# Cardiolipin Biosynthesis CL(14:0/14:0/i-18:0/i-22:0) (SMP0199293)

Organism: Homo sapiens
Category: Metabolite Pathway / Metabolic

## Reactions among these elements
1. Dihydroxyacetone phosphate + NADH => Glycerol 3-phosphate + NAD; catalyst: Glycerol-3-phosphate dehydrogenase [NAD(+)], cytoplasmic (GPD1)
2. CDP-DG(14:0/14:0) + Glycerol 3-phosphate => PGP(14:0/14:0) + Cytidine monophosphate; catalyst: CDP-diacylglycerol--glycerol-3-phosphate 3-phosphatidyltransferase, mitochondrial
3. Tetradecanoyl-CoA  + Glycerol 3-phosphate => Coenzyme A + LysoPA(14:0/0:0); catalyst: Glycerol-3-phosphate acyltransferase (GPAM), glycerol-3-phosphate acyltransferase
4. LysoPA(14:0/0:0) + Tetradecanoyl-CoA  => Coenzyme A + PA(14:0/14:0); catalyst: 1-Acyl-sn-glycerol-3-phosphate acyltransferase epsilon

## Proteins
Glycerol-3-phosphate dehydrogenase [NAD(+)], cytoplasmic (GPD1, P21695); 1-Acyl-sn-glycerol-3-phosphate acyltransferase epsilon (AGPAT5, Q9NUQ2); Phosphatidate cytidylyltransferase 2 (CDS2, O95674); CDP-diacylglycerol--glycerol-3-phosphate 3-phosphatidyltransferase, mitochondrial (PGS1, Q32NB8); Phosphatidylglycerophosphatase and protein-tyrosine phosphatase 1 (PTPMT1, Q8WUK0); Cardiolipin synthase (CRLS1, Q9UJA2); Glycerol-3-phosphate acyltransferase

## Genes in the diagram
GPAM

## Metabolites
CDP-DG(14:0/14:0); CDP-DG(i-18:0/i-22:0); Coenzyme A; Cytidine monophosphate; Cytidine triphosphate; Dihydroxyacetone phosphate; Glycerol 3-phosphate; Hydrogen Ion; LysoPA(14:0/0:0); NAD; NADH; PA(14:0/14:0); PG(16:0/16:0); PGP(14:0/14:0); Phosphate; Pyrophosphate; Tetradecanoyl-CoA ; Water

## Description
Cardiolipin (CL) is an important component of the inner mitochondrial membrane where it constitutes about 20% of the total lipid composition. It is essential for the optimal function of numerous enzymes that are involved in mitochondrial energy metabolism (Wikipedia). Cardiolipin biosynthesis occurs mainly in the mitochondria, but there also exists an alternative synthesis route for CDP-diacylglycerol that takes place in the endoplasmic reticulum. This second route may supplement this pathway. All membrane-localized enzymes are coloured dark green in the image. First, dihydroxyacetone phosphate (or glycerone phosphate) from glycolysis is used by the cytosolic enzyme glycerol-3-phosphate dehydrogenase [NAD(+)] to synthesize sn-glycerol 3-phosphate. Second, the mitochondrial outer membrane enzyme glycerol-3-phosphate acyltransferase esterifies an acyl-group to the sn-1 position of sn-glycerol 3-phosphate to form 1-acyl-sn-glycerol 3-phosphate (lysophosphatidic acid or LPA). Third, the enzyme 1-acyl-sn-glycerol-3-phosphate acyltransferase converts LPA into phosphatidic acid (PA or 1,2-diacyl-sn-glycerol 3-phosphate) by esterifying an acyl-group to the sn-2 position of the glycerol backbone. PA is then transferred to the inner mitochondrial membrane to continue cardiolipin synthesis. Fourth, magnesium-dependent phosphatidate cytidylyltransferase catalyzes the conversion of PA into CDP-diacylglycerol. Fifth, CDP-diacylglycerol--glycerol-3-phosphate 3-phosphatidyltransferase synthesizes phosphatidylglycerophosphate (PGP). Sixth, phosphatidylglycerophosphatase and protein-tyrosine phosphatase dephosphorylates PGP to form phosphatidylglycerol (PG). Last, cardiolipin synthase catalyzes the synthesis of cardiolipin by transferring a phosphatidyl group from a second CDP-diacylglycerol to PG. It requires a divalent metal cation cofactor.

## References
PMID 16678169, PMID 21173190, PMID 22409430, PMID 18238778, PMID 16460752, PMID 24549054, PMID 7772607, PMID 14702039, PMID 17974005
One subsystem of AGORA2 Helicobacter pylori P12, a genome-scale metabolic model of Helicobacter pylori P12, version 2.01: 13 reactions and 8 genes.
Reactions are grouped by the subsystem they have in other AGORA2 strains.

1. Gamma-Coniceine reductase
   gamma-Coniceine + NADPH <-> Coniine + NADP+  (cytoplasm)
   Genes: WP_001169334.1

2. hydroxycinnamoyl-CoA:anthocyanidin 3,5-diglucoside 5-O-glucoside-6-O-hydroxycinnamoyltransferase
   Caffeoyl-CoA + Pelargonidin 3,5-di-beta-D-glucoside <-> CoA + H+ + Pelargonidin 3-glucoside 5-caffeoylglucoside  (cytoplasm)
   Genes: HPP12_RS03540

3. hydroxycinnamoyl-CoA:anthocyanidin 3,5-diglucoside 5-O-glucoside-6-O-hydroxycinnamoyltransferase
   Caffeoyl-CoA + Delphinidin 3,5-diglucoside <-> CoA + Delphinidin 3-glucoside 5-caffoyl-glucoside + H+  (cytoplasm)
   Genes: HPP12_RS03540

4. hydroxycinnamoyl-CoA:anthocyanidin 3,5-diglucoside 5-O-glucoside-6-O-hydroxycinnamoyltransferase
   4-coumaroyl-CoA(4-) + Pelargonidin 3,5-di-beta-D-glucoside <-> Pelargonidin 3-O-beta-D-glucoside 5-O-(6-coumaroyl-beta-D-glucoside) + CoA  (cytoplasm)
   Genes: HPP12_RS03540

5. hydroxycinnamoyl-CoA:anthocyanidin 3,5-diglucoside 5-O-glucoside-6-O-hydroxycinnamoyltransferase
   4-coumaroyl-CoA(4-) + Delphinidin 3,5-diglucoside <-> Delphinidin 3-O-beta-D-glucoside 5-O-(6-coumaroyl-beta-D-glucoside) + CoA  (cytoplasm)
   Genes: HPP12_RS03540

6. hydroxycinnamoyl-CoA:anthocyanidin 3,5-diglucoside 5-O-glucoside-6-O-hydroxycinnamoyltransferase
   Caffeoyl-CoA + Cyanin <-> Cyanidin 3-glucoside 5-caffeoylglucoside + CoA + H+  (cytoplasm)
   Genes: HPP12_RS03540

7. hydroxycinnamoyl-CoA:anthocyanidin 3,5-diglucoside 5-O-glucoside-6-O-hydroxycinnamoyltransferase
   4-coumaroyl-CoA(4-) + Cyanin <-> Cyanidin 3-O-beta-D-glucoside 5-O-(6-coumaroyl-beta-D-glucoside) + CoA  (cytoplasm)
   Genes: HPP12_RS03540

8. Malonyl-CoA:anthranilate N-malonyltransferase
   anthranilate + Malonyl-CoA <-> CoA + N-Malonylanthranilate  (cytoplasm)
   Genes: HPP12_RS03265

9. S-adenosyl-L-methionine:16-methoxy-2,3-dihydro-3-hydroxytabersonine N-methyltransferase
   16-Methoxy-2,3-dihydro-3-hydroxytabersonine + S-Adenosyl-L-methionine <-> S-Adenosyl-L-homocysteine + Deacetoxyvindoline + H+  (cytoplasm)
   Genes: WP_000062756.1 or HPP12_RS02000

10. S-Adenosyl-L-methionine:5,7,4-trihydroxyflavone 4-O-methyltransferase
   S-Adenosyl-L-methionine + Apigenin <-> Acacetin + S-Adenosyl-L-homocysteine + H+  (cytoplasm)
   Genes: HPP12_RS05100

11. (R)-mandelate:NAD+ 2-oxidoreductase
   NAD+ + (R)-Mandelate <-> Benzoylformate + H+ + NADH  (cytoplasm)
   Genes: WP_000860929.1 or HPP12_RS05890

12. (R)-(+)-Citronellal:NAD+ Oxidoreductase
   H2O + NAD+ + (R)-(+)-Citronellal <-> Citronellate + 2 H+ + NADH  (cytoplasm)
   Genes: HPP12_RS05890 or WP_000860929.1

13. (S)-(-)-Citronellal:NAD+ Oxidoreductase
   H2O + NAD+ + (S)-3,7-Dimethyloct-6-enal <-> Citronellate + 2 H+ + NADH  (cytoplasm)
   Genes: HPP12_RS05890 or WP_000860929.1

Subsystem: Flavonoid, isoflavonoid, and polyphenol metabolism
A KEGG organism pathway
Organism: Campylobacter vulpis (Prokaryotes > Bacteria > Campylobacterota > Campylobacter)
Only part of this genome's gene assignments is listed here.

## Reaction sequence 1
1. Oxaloacetate + Acetyl-CoA => Citrate. Citrate + CoA <=> Acetyl-CoA + H2O + Oxaloacetate (R00351, EC 2.3.3.1). Catalysed by citrate synthase: gltA (CVULP_1595).
2. Citrate => Isocitrate. Citrate <=> cis-Aconitate + H2O (R01325, EC 4.2.1.3). Catalysed by aconitate hydratase 2 / 2-methylisocitrate dehydratase: acnB (CVULP_0866). Then: Isocitrate <=> cis-Aconitate + H2O (R01900, EC 4.2.1.3). Catalysed by aconitate hydratase 2 / 2-methylisocitrate dehydratase: acnB. Alternatively: Citrate <=> Isocitrate (R01324, EC 4.2.1.3). Catalysed by aconitate hydratase 2 / 2-methylisocitrate dehydratase: acnB.
3. Isocitrate => 2-Oxoglutarate. Isocitrate + NADP+ <=> Oxalosuccinate + NADPH + H+ (R01899, EC 1.1.1.42). Catalysed by isocitrate dehydrogenase: icd (CVULP_0854). Then: Oxalosuccinate <=> 2-Oxoglutarate + CO2 (R00268, EC 1.1.1.42). Catalysed by isocitrate dehydrogenase: icd. Alternatively: Isocitrate + NADP+ <=> 2-Oxoglutarate + CO2 + NADPH + H+ (R00267, EC 1.1.1.42). Catalysed by isocitrate dehydrogenase: icd.

## Reaction sequence 2
1. Pyruvate => (S)-2-Acetolactate. Reaction R00226. No gene of this genome is placed on this step.
2. (S)-2-Acetolactate <=> 3-Hydroxy-3-methyl-2-oxobutanoic acid (R05071, EC 1.1.1.86). Catalysed by ketol-acid reductoisomerase: ilvC (CVULP_0886).
3. 3-Hydroxy-3-methyl-2-oxobutanoic acid => (R)-2,3-Dihydroxy-3-methylbutanoate. (R)-2,3-Dihydroxy-3-methylbutanoate + NADP+ <=> 3-Hydroxy-3-methyl-2-oxobutanoic acid + NADPH + H+ (R04440, EC 1.1.1.86). Catalysed by ketol-acid reductoisomerase: ilvC.
- Alternative to steps 2-3: (S)-2-Acetolactate => (R)-2,3-Dihydroxy-3-methylbutanoate. (R)-2,3-Dihydroxy-3-methylbutanoate + NADP+ <=> (S)-2-Acetolactate + NADPH + H+ (R04439, EC 1.1.1.86). Catalysed by ketol-acid reductoisomerase: ilvC.
4. (R)-2,3-Dihydroxy-3-methylbutanoate => 3-Methyl-2-oxobutanoic acid. Reaction R04441. No gene of this genome is placed on this step.
5. 3-Methyl-2-oxobutanoic acid <=> L-Valine. L-Valine + 2-Oxoglutarate <=> 3-Methyl-2-oxobutanoic acid + L-Glutamate (R01214, EC 2.6.1.42). Catalysed by branched-chain amino acid aminotransferase: ilvE (CVULP_0204).
6. New starting compound: 2-Oxobutanoate => (S)-2-Aceto-2-hydroxybutanoate. Reaction R08648. No gene of this genome is placed on this step.
7. (S)-2-Aceto-2-hydroxybutanoate <=> (R)-3-Hydroxy-3-methyl-2-oxopentanoate (R05069, EC 1.1.1.86). Catalysed by ketol-acid reductoisomerase: ilvC.
8. (R)-3-Hydroxy-3-methyl-2-oxopentanoate => (R)-2,3-Dihydroxy-3-methylpentanoate. (R)-2,3-Dihydroxy-3-methylpentanoate + NADP+ <=> (R)-3-Hydroxy-3-methyl-2-oxopentanoate + NADPH + H+ (R05068, EC 1.1.1.86). Catalysed by ketol-acid reductoisomerase: ilvC.
9. (R)-2,3-Dihydroxy-3-methylpentanoate => (S)-3-Methyl-2-oxopentanoic acid. Reaction R05070. No gene of this genome is placed on this step.
10. (S)-3-Methyl-2-oxopentanoic acid <=> L-Isoleucine. L-Isoleucine + 2-Oxoglutarate <=> (S)-3-Methyl-2-oxopentanoic acid + L-Glutamate (R02199, EC 2.6.1.42). Catalysed by branched-chain amino acid aminotransferase: ilvE.

## Reaction sequence 3
1. L-Glutamate => N-Acetyl-L-glutamate. Acetyl-CoA + L-Glutamate <=> CoA + N-Acetyl-L-glutamate (R00259, EC 2.3.1.1). Catalysed by N-acetylglutamate synthase: argO (CVULP_1656).
2. N-Acetyl-L-glutamate => N-Acetyl-L-glutamate 5-phosphate. ATP + N-Acetyl-L-glutamate <=> ADP + N-Acetyl-L-glutamate 5-phosphate (R02649, EC 2.7.2.8). Catalysed by acetylglutamate kinase: argB (CVULP_1655).
3. N-Acetyl-L-glutamate 5-phosphate => N-Acetyl-L-glutamate 5-semialdehyde. N-Acetyl-L-glutamate 5-semialdehyde + Orthophosphate + NADP+ <=> N-Acetyl-L-glutamate 5-phosphate + NADPH + H+ (R03443, EC 1.2.1.38). Catalysed by N-acetyl-gamma-glutamyl-phosphate reductase: argC (CVULP_1657).
4. N-Acetyl-L-glutamate 5-semialdehyde => N-Acetylornithine. N-Acetylornithine + 2-Oxoglutarate <=> N-Acetyl-L-glutamate 5-semialdehyde + L-Glutamate (R02283, EC 2.6.1.11). Catalysed by acetylornithine/N-succinyldiaminopimelate aminotransferase: argD (CVULP_1654).
5. N-Acetylornithine => L-Ornithine. Reaction R00669 or R02282. No gene of this genome is placed on this step.

## Further reactions
- 3-Methyl-2-oxobutanoic acid + Acetyl-CoA => alpha-Isopropylmalate. alpha-Isopropylmalate + CoA <=> Acetyl-CoA + 3-Methyl-2-oxobutanoic acid + H2O (R01213, EC 2.3.3.13). Catalysed by 2-isopropylmalate synthase: CVULP_1211.
- L-Aspartate => 4-Phospho-L-aspartate. ATP + L-Aspartate <=> ADP + 4-Phospho-L-aspartate (R00480, EC 2.7.2.4). Catalysed by aspartate kinase: lysC (CVULP_1090).
- 4-Phospho-L-aspartate => L-Aspartate 4-semialdehyde. L-Aspartate 4-semialdehyde + Orthophosphate + NADP+ <=> 4-Phospho-L-aspartate + NADPH + H+ (R02291, EC 1.2.1.11). Catalysed by aspartate-semialdehyde dehydrogenase: asd (CVULP_1196).
- Links 2-Oxoglutarate + L-Phenylalanine and L-Glutamate + Phenylpyruvate. L-Phenylalanine + 2-Oxoglutarate <=> Phenylpyruvate + L-Glutamate (R00694, EC 2.6.1.1). Catalysed by aspartate aminotransferase: aspB (CVULP_1028).
- Links 2-Oxoglutarate + L-Tyrosine and L-Glutamate + 3-(4-Hydroxyphenyl)pyruvate. L-Tyrosine + 2-Oxoglutarate <=> 3-(4-Hydroxyphenyl)pyruvate + L-Glutamate (R00734, EC 2.6.1.1). Catalysed by aspartate aminotransferase: aspB.
- 2-Oxoglutarate => Succinyl-CoA. 2 Reduced ferredoxin + Succinyl-CoA + CO2 + 2 H+ <=> 2 Oxidized ferredoxin + 2-Oxoglutarate + CoA (R01197, EC 1.2.7.11, 1.2.7.3). Catalysed by 2-oxoglutarate/2-oxoacid ferredoxin oxidoreductase subunit alpha: oorA (CVULP_0849); 2-oxoglutarate/2-oxoacid ferredoxin oxidoreductase subunit beta: oorB (CVULP_0848); 2-oxoglutarate ferredoxin oxidoreductase subunit delta: oorD (CVULP_0850); 2-oxoglutarate ferredoxin oxidoreductase subunit gamma: oorC (CVULP_0847).
- Pyruvate => Acetyl-CoA. 2 Reduced ferredoxin + Acetyl-CoA + CO2 + 2 H+ <=> 2 Oxidized ferredoxin + Pyruvate + CoA (R01196, EC 1.2.7.1, 1.2.7.11). Catalysed by 2-oxoglutarate/2-oxoacid ferredoxin oxidoreductase subunit alpha: oorA; 2-oxoglutarate/2-oxoacid ferredoxin oxidoreductase subunit beta: oorB; pyruvate-ferredoxin/flavodoxin oxidoreductase: por (CVULP_0145).
- Pyruvate => Acetyl-CoA. Pyruvate + CoA + Oxidized flavodoxin <=> Acetyl-CoA + CO2 + Reduced flavodoxin (R10866, EC 1.2.8.1). Catalysed by pyruvate-ferredoxin/flavodoxin oxidoreductase: por.
- 2-Oxobutanoate <=> (S)-2-Aminobutanoate. (S)-2-Aminobutanoate + 2-Oxoglutarate <=> 2-Oxobutanoate + L-Glutamate (R10991, EC 2.6.1.42). Catalysed by branched-chain amino acid aminotransferase: ilvE.
- Oxaloacetate <=> L-Aspartate. L-Aspartate + 2-Oxoglutarate <=> Oxaloacetate + L-Glutamate (R00355, EC 2.6.1.1). Catalysed by aspartate aminotransferase: aspB.
- 4-Methyl-2-oxopentanoate <=> L-Leucine. L-Leucine + 2-Oxoglutarate <=> 4-Methyl-2-oxopentanoate + L-Glutamate (R01090, EC 2.6.1.42). Catalysed by branched-chain amino acid aminotransferase: ilvE.
- Links 2-Oxo-5-methylthiopentanoic acid and Homomethionine. 2-Oxo-5-methylthiopentanoic acid + L-Amino acid <=> Homomethionine + 2-Oxo acid (R08622, EC 2.6.1.-). Catalysed by branched-chain amino acid aminotransferase: ilvE.
- Links 2-Oxo-6-methylthiohexanoic acid and Dihomomethionine. 2-Oxo-6-methylthiohexanoic acid + L-Amino acid <=> Dihomomethionine + 2-Oxo acid (R08626, EC 2.6.1.-). Catalysed by branched-chain amino acid aminotransferase: ilvE.

The pathway described above: 2-Oxocarboxylic acid metabolism - Campylobacter vulpis
KEGG pathway cvu01210
Class: Pathway map

2-Oxocarboxylic acids, also called 2-oxo acids and alpha-keto acids, are the most elementary set of metabolites that includes pyruvate (2-oxopropanoate), 2-oxobutanoate, oxaloacetate (2-oxosuccinate) and 2-oxoglutarate. This diagram illustrates the architecture of chain extension and modification reaction modules for 2-oxocarboxylic acids. The chain extension module RM001 is a tricarboxylic pathway where acetyl-CoA derived carbon is used to extend the chain length by one. The chain modification modules RM002 (including RM032) and RM033, together with a reductive amination step (RC00006 or RC00036), generate basic and branched-chain amino acids, respectively. The modification module RM030 is used in the biosynthesis of glucosinolates, a class of plant secondary metabolites, for conversion to oxime followed by addition of thio-glucose moiety. Furthermore, the chain extension from 2-oxoadipate to 2-oxosuberate is followed by coenzyme B biosynthesis in methonogenic archaea.

## Modules complete in this genome
- Citrate cycle, first carbon oxidation, oxaloacetate => 2-oxoglutarate (M00010)
- Pyruvate oxidation, pyruvate => acetyl-CoA (M00307)
Folate Metabolism in an organism or community that the file does not name
Subsystem of SRR9275470.asm1 (Gibbons-Lab/2021_microbiome_course_data), a genome-scale metabolic model of an organism or community that the file does not name. It holds 13 reactions and 13 genes.
The model file names no subsystems; reactions are grouped by the subsystem or pathway that their identifiers have in BiGG, VMH, KEGG or MetaCyc.

1. Folate reductase, EC 1.5.1.3
   Folate + Nicotinamide adenine dinucleotide phosphate - reduced + H+ → 7,8-Dihydrofolate + Nicotinamide adenine dinucleotide phosphate  (cytosol)
   Genes: k141_90_19
   Rhea 31103, 31104; KEGG R02236; MetaNetX MNXR97400

2. Formate-tetrahydrofolate ligase, EC 6.3.4.3
   ATP + Formate + 5,6,7,8-Tetrahydrofolate → 10-Formyltetrahydrofolate + ADP + Phosphate  (cytosol)
   Genes: k141_42_17 or k141_98_13
   Rhea 20221, 20222; KEGG R00943; MetaNetX MNXR99672

3. Methenyltetrahydrofolate cyclohydrolase, EC 1.5.1.15, 3.5.4.9
   H2O + 5,10-Methenyltetrahydrofolate ⇌ 10-Formyltetrahydrofolate + H+  (cytosol)
   Genes: k141_42_17 or k141_98_13
   Rhea 23700, 23701; KEGG R01655; MetaNetX MNXR101748

4. Glycolaldehyde dehydrogenase, EC 1.2.1.21
   Glycolaldehyde + H2O + Nicotinamide adenine dinucleotide → Glycolate + 2 H+ + Nicotinamide adenine dinucleotide - reduced  (cytosol)
   Genes: k141_42_145
   Rhea 20001, 20002; KEGG R01333; MetaNetX MNXR100060

5. Glycine Cleavage System, EC 1.4.4.2, 1.8.1.4, 2.1.2.10
   Glycine + Nicotinamide adenine dinucleotide + 5,6,7,8-Tetrahydrofolate → CO2 + 5,10-Methylenetetrahydrofolate + Nicotinamide adenine dinucleotide - reduced + Ammonium  (cytosol)
   Genes: k141_42_97 or (k141_117_27 and k141_99_53) or (k141_42_97 and k141_99_53)
   Rhea 27758, 27759; KEGG R01221; MetaNetX MNXR100330

6. Methylenetetrahydrofolate dehydrogenase (NADP), EC 1.5.1.5
   5,10-Methylenetetrahydrofolate + Nicotinamide adenine dinucleotide phosphate ⇌ 5,10-Methenyltetrahydrofolate + Nicotinamide adenine dinucleotide phosphate - reduced  (cytosol)
   Genes: k141_42_17 or k141_98_13
   Rhea 22812, 22813; KEGG R01220; MetaNetX MNXR101749

7. Methenyltetrahydrofolate cyclohydrolase, EC 1.5.1.15, 3.5.4.9
   H2O + 5,10-Methenyltetrahydrofolate → 10-Formyltetrahydrofolate + H+  (cytosol)
   Genes: k141_42_17
   Rhea 23700, 23701; KEGG R01655; MetaNetX MNXR101748

8. Tetrahydrofolate aminomethyltransferase, EC 2.1.2.10
   H2O + 5,10-Methenyltetrahydrofolate → 5-Formyltetrahydrofolate + H+  (cytosol)
   Genes: k141_42_56
   Rhea 34767, 34768; KEGG R02300; MetaNetX MNXR99614

9. 5 formethyltetrahydrofolate cyclo ligase, EC 6.3.3.2
   5-Formyltetrahydrofolate + ATP → ADP + 5,10-Methenyltetrahydrofolate + Phosphate  (cytosol)
   Genes: k141_78_45
   Rhea 10488, 10489; KEGG R02301; MetaNetX MNXR99668

10. Methylenetetrahydrofolate dehydrogenase  NAD, EC 1.5.1.15
   5,10-Methylenetetrahydrofolate + Nicotinamide adenine dinucleotide → 5,10-Methenyltetrahydrofolate + Nicotinamide adenine dinucleotide - reduced  (cytosol)
   Genes: k141_42_17
   Rhea 22892, 22893; KEGG R01218; MetaNetX MNXR101750

11. 5 10 methylenetetrahydrofolatereductase  NADPH, EC 1.5.1.20
   2 H+ + 5,10-Methylenetetrahydrofolate + Nicotinamide adenine dinucleotide phosphate - reduced → 5-Methyltetrahydrofolate + Nicotinamide adenine dinucleotide phosphate  (cytosol)
   Genes: k141_64_187
   Rhea 19817, 19818; KEGG R01224; MetaNetX MNXR101752

12. 2-amino-4-hydroxy-6-hydroxymethyldihydropteridine diphosphokinase
   2 Amino 4 hydroxy 6 hydroxymethyl 7 8 dihydropteridine + ATP → 2 Amino 4 hydroxy 6 hydroxymethyl 7 8 dihydropteridine diphosphate + AMP + H+  (cytosol)
   Genes: k141_90_36 or k141_90_37 or k141_90_38
   MetaNetX MNXR138523

13. Dihydropteroate synthase, EC 2.5.1.15
   2 Amino 4 hydroxy 6 hydroxymethyl 7 8 dihydropteridine diphosphate + 4-Aminobenzoate → Dihydropteroate + Diphosphate  (cytosol)
   Genes: k141_90_37
   MetaNetX MNXR143108

Genes: k141_90_37, k141_90_19, k141_78_45, k141_42_17, k141_98_13, k141_42_145, k141_42_97, k141_117_27, k141_99_53, k141_90_36, k141_90_38, k141_64_187, k141_42_56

■ **Your task**
Go through the material above and return each line that holds the word "adenine".

■ **Problem solution**
   Folate + Nicotinamide adenine dinucleotide phosphate - reduced + H+ → 7,8-Dihydrofolate + Nicotinamide adenine dinucleotide phosphate  (cytosol)
   Glycolaldehyde + H2O + Nicotinamide adenine dinucleotide → Glycolate + 2 H+ + Nicotinamide adenine dinucleotide - reduced  (cytosol)
   Glycine + Nicotinamide adenine dinucleotide + 5,6,7,8-Tetrahydrofolate → CO2 + 5,10-Methylenetetrahydrofolate + Nicotinamide adenine dinucleotide - reduced + Ammonium  (cytosol)
   5,10-Methylenetetrahydrofolate + Nicotinamide adenine dinucleotide phosphate ⇌ 5,10-Methenyltetrahydrofolate + Nicotinamide adenine dinucleotide phosphate - reduced  (cytosol)
   5,10-Methylenetetrahydrofolate + Nicotinamide adenine dinucleotide → 5,10-Methenyltetrahydrofolate + Nicotinamide adenine dinucleotide - reduced  (cytosol)
   2 H+ + 5,10-Methylenetetrahydrofolate + Nicotinamide adenine dinucleotide phosphate - reduced → 5-Methyltetrahydrofolate + Nicotinamide adenine dinucleotide phosphate  (cytosol)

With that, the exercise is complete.